Faces of FunDza

Award-winning writer Cynthia Jele has joined the “Faces of FunDza” campaign to encourage and motivate young South Africans to get reading.

Cynthia Jele

Cynthia Jele grew up in a small border town in Mpumalanga. She graduated with a BTech in Environmental Health from the then Natal Technikon and obtained a BA in International Business from North Central College in Illinois.

She worked as a public health officer for the Mpumalanga Health Department, and then travelled to the United States where she spent a year as an au pair. She then went on to live in the United Kingdom for a year. Upon her return to South Africa, Jele worked as a management consultant. She has recently established an economic development consultancy, Lombuso Consulting Group.

Jele won 1st and 4th prizes in the 2008 BTA/Anglo-Platinum Short Story Competition. Her debut novel – a story celebrating love and female friendships – Happiness is a Four-Letter Word, won the Best First Book category (Africa region) in the Commonwealth Writers’ Prize 2011, as well as the 2011 M-Net Literary Award in the Film category. The novel was also shortlisted for the 2011 Booksellers Choice Award.

In 2006 Jele self-published a guide, So You Wanna Be an Au Pair, What Your Agency Will Never Tell.

FunDza is very proud to have Cynthia as one of our first ‘Faces of Fundza’ and to have her short stories published on the Fundza mobi site. Cynthia wrote the ‘The Big Crush’ which was really enjoyed by Fundza readers and she will soon follow with a sequel. ‘Finding Joe,’a story of friendship and family in a small railway town in KZN is the subject of the current story on the Fundza mobi site. Cynthia has been very supportive of Fundza and we value her continued involvement with the literacy trust and in popularising reading.

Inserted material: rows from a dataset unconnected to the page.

De Novo Triacylglycerol Biosynthesis TG(i-15:0/18:1(11Z)/20:5(5Z,8Z,11Z,14Z,17Z)) (SMP0085678, PW086697)

Organism: Caenorhabditis elegans
Category: Metabolic

Description:
A triglyceride (TG, triacylglycerol, TAG, or triacylglyceride) is an ester derived from glycerol and three fatty acids. Triglycerides are the main constituents of body fat in humans and other animals, as well as vegetable fat (Wikipedia). De novo biosynthesis of triglycerides is also known as the phosphatidic acid pathway. All membrane-localized enzymes are coloured dark green in the image. First, dihydroxyacetone phosphate (or glycerone phosphate) from glycolysis is used by the cytoplasmic enzyme glycerol-3-phosphate dehydrogenase [NAD(+)] to synthesize sn-glycerol 3-phosphate. Second, the mitochondrial outer membrane enzyme glycerol-3-phosphate acyltransferase esterifies an acyl-group to the sn-1 position of sn-glycerol 3-phosphate to form 1-acyl-sn-glycerol 3-phosphate (lysophosphatidic acid or LPA). The next three steps are localized to the endoplasmic reticulum membrane. The enzyme 1-acyl-sn-glycerol-3-phosphate acyltransferase converts LPA into phosphatidic acid (1,2-diacyl-sn-glycerol 3-phosphate) by esterifying an acyl-group to the sn-2 position of the glycerol backbone. Next, phosphatidate phosphatase catalyzes the conversion of phosphatidic acid into diacylglycerol. Last, the enzyme diacylglycerol O-acyltransferase synthesizes triacylglycerol from diacylglycerol and a fatty acyl-CoA.

Reactions and transport:
1. NADH + Dihydroxyacetone phosphate + Hydrogen Ion => NAD + Glycerol 3-phosphate; catalyst: Glycerol-3-phosphate dehydrogenase [NAD(+)], cytoplasmic (gpdh-2)
2. Isopentadecanoyl-CoA + Glycerol 3-phosphate => Coenzyme A + LPA(i-15:0/0:0); catalyst: Probable glycerol-3-phosphate acyltransferase, mitochondrial (acl-6)
3. Transport: LPA(i-15:0/0:0) [Mitochondrial Outer Membrane] => LPA(i-15:0/0:0) [Endoplasmic Reticulum Membrane]
4. LPA(i-15:0/0:0) + cis-Vaccenoyl-CoA => Coenzyme A + PA(i-15:0/18:1(11Z)); catalyst: Putative 1-acyl-sn-glycerol-3-phosphate acyltransferase acl-1 (acl-1)
5. Water + PA(i-15:0/18:1(11Z)) => DG(i-15:0/18:1(11Z)/0:0) + Phosphate; catalyst: LiPIN (Mammalian lipodystrophy associated) homolog (lpin-1)
6. Eicosapentaenoyl-CoA + DG(i-15:0/18:1(11Z)/0:0) => Coenzyme A + TG(i-15:0/18:1(11Z)/20:5(5Z,8Z,11Z,14Z,17Z)); catalyst: O-acyltransferase (mboa-2)

Linked pathways:
Glycolysis via Dihydroxyacetone phosphate

Proteins:
Probable glycerol-3-phosphate dehydrogenase 2 (gpdh-2, P34517); O-acyltransferase (mboa-2, Q9NCE1); LiPIN (Mammalian lipodystrophy associated) homolog (lpin-1, Q9XXT5); Putative 1-acyl-sn-glycerol-3-phosphate acyltransferase acl-1 (acl-1, Q93841); Probable glycerol-3-phosphate acyltransferase, mitochondrial (acl-6, Q22949)

Metabolites:
Coenzyme A; DG(i-15:0/18:1(11Z)/0:0); Dihydroxyacetone phosphate; Eicosapentaenoyl-CoA; Glycerol 3-phosphate; Hydrogen Ion; Isopentadecanoyl-CoA; LPA(i-15:0/0:0); NAD; NADH; PA(i-15:0/18:1(11Z)); Phosphate; TG(i-15:0/18:1(11Z)/20:5(5Z,8Z,11Z,14Z,17Z)); Water; cis-Vaccenoyl-CoA

References:
PMID 8944226, PMID 28978773, PMID 26121959
A KEGG organism pathway
Organism: Mesorhizobium sp. J8 (Prokaryotes > Bacteria > Alphaproteobacteria > Mesorhizobium)

[Reactions]
Succinate + Quinone => Fumarate + Hydroquinone. Quinone + Succinate <=> Hydroquinone + Fumarate (R02164, EC 1.3.5.1). Catalysed by succinate dehydrogenase flavoprotein subunit: MJ8_62320; succinate dehydrogenase iron-sulfur subunit: MJ8_62300; succinate dehydrogenase cytochrome b subunit: MJ8_62340; succinate dehydrogenase membrane anchor subunit: MJ8_62330.
Ubiquinone + NADH + H+ => Ubiquinol + NAD+. Ubiquinone + NADH + H+ + 4 H+ <=> Ubiquinol + NAD+ + 4 H+ (R11945, EC 7.1.1.2). Catalysed by NADH-quinone oxidoreductase subunit A: MJ8_41360; NADH-quinone oxidoreductase subunit B: MJ8_41350; NADH-quinone oxidoreductase subunit C: MJ8_41340; NADH-quinone oxidoreductase subunit D: MJ8_41330, MJ8_47250, MJ8_54190; NADH-quinone oxidoreductase subunit E: MJ8_41300, MJ8_41320; NADH-quinone oxidoreductase subunit F: MJ8_41310; NADH-quinone oxidoreductase subunit G: MJ8_41290; NADH-quinone oxidoreductase subunit H: MJ8_41280; NADH-quinone oxidoreductase subunit I: MJ8_41270; NADH-quinone oxidoreductase subunit J: MJ8_41260; NADH-quinone oxidoreductase subunit K: MJ8_41250; NADH-quinone oxidoreductase subunit L: MJ8_41240; NADH-quinone oxidoreductase subunit M: MJ8_41230; NADH-quinone oxidoreductase subunit N: MJ8_41220.

[Other genes on the map]
MJ8_15410: cytochrome-c oxidase FixN chain [K00404; EC 7.1.1.9]
MJ8_46350: cytochrome c oxidase subunit 1, bacteroid [K00404; EC 7.1.1.9]
MJ8_46380: Cbb3-type cytochrome c oxidase subunit FixP [K00406]
MJ8_15430: nitrogen fixation protein; FixQ [K00407]
MJ8_50610: ubiquinol-cytochrome c reductase iron-sulfur subunit [K00411; EC 7.1.1.8]
MJ8_50600: ubiquinol-cytochrome c reductase cytochrome b subunit [K00412]
MJ8_50590: ubiquinol-cytochrome c reductase cytochrome c1 subunit [K00413]
MJ8_27280: polyphosphate kinase [K00937; EC 2.7.4.1]
MJ8_61790: inorganic pyrophosphatase [K01507; EC 3.6.1.1]
MJ8_18800: F-type H+-transporting ATPase subunit a [K02108]
MJ8_18810: F-type H+-transporting ATPase subunit c [K02110]
MJ8_60890: ATP synthase subunit alpha [K02111; EC 7.1.2.2, 7.2.2.1]
MJ8_60870: ATP synthase subunit beta [K02112; EC 7.1.2.2, 7.2.2.1]
MJ8_60900: F-type H+-transporting ATPase subunit delta [K02113]
MJ8_60860: F-type H+-transporting ATPase subunit epsilon [K02114]
MJ8_60880: F-type H+-transporting ATPase subunit gamma [K02115]
MJ8_19540: protoheme IX farnesyltransferase [K02257; EC 2.5.1.141]
MJ8_19560: cytochrome c oxidase assembly protein subunit 11 [K02258]
MJ8_31650: heme A synthase [K02259; EC 1.17.99.9]
MJ8_16170: cytochrome c oxidase subunit I [K02274; EC 7.1.1.9]
MJ8_17270: cytochrome c oxidase subunit 1 [K02274; EC 7.1.1.9]
MJ8_19530: cytochrome c oxidase subunit 1 [K02274; EC 7.1.1.9]
MJ8_47790: cytochrome c oxidase polypeptide I+III [K02274; EC 7.1.1.9]
MJ8_16180: cytochrome c oxidase subunit II [K02275; EC 7.1.1.9]
MJ8_17260: cytochrome c oxidase subunit 2 [K02275; EC 7.1.1.9]
MJ8_19520: cytochrome c oxidase subunit 2 [K02275; EC 7.1.1.9]
MJ8_47780: cytochrome c oxidase subunit 2 [K02275; EC 7.1.1.9]
MJ8_17280: cytochrome bo(3) ubiquinol oxidase subunit 3 [K02276; EC 7.1.1.9]
MJ8_19570: cytochrome c oxidase subunit 3 [K02276; EC 7.1.1.9]
MJ8_47800: quinol oxidase subunit 3 [K02276; EC 7.1.1.9]
MJ8_17290: hypothetical protein [K02277; EC 7.1.1.9]
MJ8_47810: hypothetical protein [K02277; EC 7.1.1.9]
MJ8_09560: cytochrome bo(3) ubiquinol oxidase subunit 2 [K02297; EC 7.1.1.3]
MJ8_47860: cytochrome bo(3) ubiquinol oxidase subunit 2 [K02297; EC 7.1.1.3]
MJ8_09570: cytochrome bo(3) ubiquinol oxidase subunit 1 [K02298; EC 7.1.1.3]
MJ8_47870: cytochrome bo(3) ubiquinol oxidase subunit 1 [K02298; EC 7.1.1.3]
MJ8_33260: NADH dehydrogenase-like protein [K03885; EC 1.6.5.9]
MJ8_07770: cytochrome c-552 [K08738]
MJ8_45080: cytochrome c-550 [K08738]
MJ8_08920: hypothetical protein [K22468; EC 2.7.4.34]
MJ8_30910: hypothetical protein [K22468; EC 2.7.4.34]

The pathway described above: Oxidative phosphorylation - Mesorhizobium sp. J8
KEGG pathway mesj00190
Class: Metabolism > Energy metabolism

[Modules complete in this genome]
Cytochrome c oxidase, cbb3-type (M00156)
NADH:quinone oxidoreductase, prokaryotes (M00144)
Succinate dehydrogenase, prokaryotes (M00149)
Cytochrome bc1 complex respiratory unit (M00151)
Cytochrome c oxidase, prokaryotes (M00155)
F-type ATPase, prokaryotes and chloroplasts (M00157)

On how her writing journey started, Jele muses, “I once attended a reading session given by an American author, where towards the end of her talk she took the audience through a short writing exercise: she read out a line from a new short story she was working on and asked the audience to complete the first two paragraphs. I remember the thrill of trying to put something on a piece of paper. When I got home, I pulled out my computer and wrote a short story. I haven’t stopped since.”

Cynthia answers some of FunDza’s questions about her early experiences of reading and books:

What is your first memory of listening to or reading a story?
I remember reading Masihambisane (prescribed Zulu books) in primary school.

What is your favourite book/books?
Zadie Smith’s White Teeth remains on top of my list.

What role does reading play in your life?
Reading provides an escapism from the real world, books take me to different worlds – worlds I can only dream of sometimes.

Why do you think it’s important for SA teens to be reading?
Dr Seuss sums it nicely, “The more you read, the more things you will know. The more that you learn, the more places you will go.”

Did anyone particular inspire you to read?
I got into reading on my own and enjoyed it. After the Masihambisane series and after I had learned to read English, I couldn’t stop reading comics.